Le rôle que Paul Lhotellier s’apprête à laisser à son fils est un rôle "de management et de représentation", pour faire rayonner l’entreprise sur le territoire, auprès des acteurs politiques, économiques, associatifs… "En France, on a souvent l’impression que l’entreprise dépend de l’intelligence d’une seule personne", juge Paul Lhotellier, critique de cette vision. "Mon entreprise est bien plus importante qu’un seul individu qui la compose. Mon travail est de faire en sorte qu’elle ne soit pas dépendante de ma seule présence", poursuit l’entrepreneur. Les deux années à venir ont donc pour objectif de réussir au mieux la passation.
Une "transmission de vie"
Les trois autres enfants de Paul Lhotellier (deux filles et un garçon), pourraient également rejoindre l’entreprise dans le futur. "Depuis qu’ils ont 10 ans, ils ont fait chaque année un stage dans le groupe. Ils sont tous les trois très imprégnés et enthousiastes à l’idée de rejoindre l’entreprise, tout en restant libre de leur choix", assure leur père. Ce dernier veut avant tout réaliser cette transmission "dans un cadre de vie".

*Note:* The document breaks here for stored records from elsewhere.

Organism: Danio rerio
Source: Alliance of Genome Resources disease annotations
Evidence codes: IEA electronic annotation

Associated genes (5):
- casr (calcium sensing receptor): implicated via orthology, IEA based on CASR (Hsa)
- pth1a (parathyroid hormone 1a): implicated via orthology, IEA based on Pth (Rno)
- pth1b (parathyroid hormone 1b): implicated via orthology, IEA based on Pth (Rno)
- pth1r (parathyroid hormone 1 receptor): implicated via orthology, IEA based on Pth1r (Rno)
- trmt5 (tRNA methyltransferase 5): implicated via orthology, IEA based on TRM5 (Sce)

Further genes annotated to more specific terms (7):
- ap2s1 (adaptor related protein complex 2 subunit sigma 1)
- cyp24a1 (cytochrome P450 family 24 subfamily A member 1)
- gna11a (G protein subunit alpha 11a)
- gna11b (G protein subunit alpha 11b)
- pik3r1 (phosphoinositide-3-kinase, regulatory subunit 1 (alpha))
- slc34a1a (solute carrier family 34 member 1a)
- slc34a1b (solute carrier family 34 member 1b)

Disease: hypercalcemia
Abnormally high level of calcium in the blood.
Identifier: DOID:12678
Synonyms: hypercalcemia disease; hypercalcemias; Milk Alkali Syndrome
Parent terms: is a calcium metabolism disease; is a Water-Electrolyte Imbalance
Child terms with annotated genes: familial hypocalciuric hypercalcemia (4); SHORT syndrome (1); Infantile Hypercalcemia (3)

Les précédentes successions du groupe ont en effet été marquées par des drames. La mort de l’arrière-grand-père et du grand-père de Paul Lhotellier à la suite d’accidents, alors qu’ils n’avaient que 50 ans, et le décès brutal de sa petite sœur en 1994, qui a précipité la transmission. Le dirigeant de 58 ans souhaite préparer sereinement cette nouvelle passation. Il a déjà transmis la moitié du capital de l’entreprise à ses quatre enfants, qui font également partie du comité de famille. Il s’agit du troisième organe indépendant de direction, au côté du directoire et du comité de surveillance, servant à préserver la concorde familiale. Une constante décisive, qui a permis à l’ETI de traverser les épreuves depuis 103 ans.